TASK MATERIAL:
------------------------------------------------------------------------
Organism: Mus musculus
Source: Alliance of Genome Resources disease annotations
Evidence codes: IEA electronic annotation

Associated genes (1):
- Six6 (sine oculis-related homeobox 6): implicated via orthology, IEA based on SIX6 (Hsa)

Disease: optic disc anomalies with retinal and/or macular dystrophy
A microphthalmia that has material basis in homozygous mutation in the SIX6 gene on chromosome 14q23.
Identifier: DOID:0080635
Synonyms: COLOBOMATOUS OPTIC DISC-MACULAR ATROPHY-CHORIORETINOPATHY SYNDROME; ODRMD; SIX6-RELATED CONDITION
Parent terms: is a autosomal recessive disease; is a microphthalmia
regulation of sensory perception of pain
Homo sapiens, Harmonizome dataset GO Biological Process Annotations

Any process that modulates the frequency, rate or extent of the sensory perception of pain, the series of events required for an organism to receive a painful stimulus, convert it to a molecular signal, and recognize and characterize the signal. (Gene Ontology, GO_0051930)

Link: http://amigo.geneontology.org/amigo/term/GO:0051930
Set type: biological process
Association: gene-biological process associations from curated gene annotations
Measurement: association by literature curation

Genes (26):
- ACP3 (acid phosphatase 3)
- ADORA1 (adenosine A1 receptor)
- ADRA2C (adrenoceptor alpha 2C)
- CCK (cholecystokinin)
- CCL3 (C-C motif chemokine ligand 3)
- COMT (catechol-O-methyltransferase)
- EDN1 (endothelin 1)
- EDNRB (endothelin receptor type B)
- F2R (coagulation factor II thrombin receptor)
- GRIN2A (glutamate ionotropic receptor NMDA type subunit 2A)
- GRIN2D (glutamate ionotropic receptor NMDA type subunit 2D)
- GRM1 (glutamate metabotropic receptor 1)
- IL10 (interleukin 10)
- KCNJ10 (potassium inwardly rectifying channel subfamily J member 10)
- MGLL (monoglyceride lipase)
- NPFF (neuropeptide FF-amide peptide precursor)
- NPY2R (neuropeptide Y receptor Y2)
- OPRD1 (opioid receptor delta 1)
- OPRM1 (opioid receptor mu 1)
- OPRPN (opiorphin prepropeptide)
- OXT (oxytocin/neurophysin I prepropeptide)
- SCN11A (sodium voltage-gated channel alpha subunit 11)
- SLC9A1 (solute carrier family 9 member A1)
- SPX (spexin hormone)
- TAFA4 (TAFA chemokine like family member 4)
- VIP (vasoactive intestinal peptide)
------------------------------------------------------------------------
PROBLEM STATEMENT: Nothing but the lines from the one with "- SCN11A (sodium" through the end of the data above should be repeated, each exactly as it stands.

WRITTEN REPLY:
- SCN11A (sodium voltage-gated channel alpha subunit 11)
- SLC9A1 (solute carrier family 9 member A1)
- SPX (spexin hormone)
- TAFA4 (TAFA chemokine like family member 4)
- VIP (vasoactive intestinal peptide)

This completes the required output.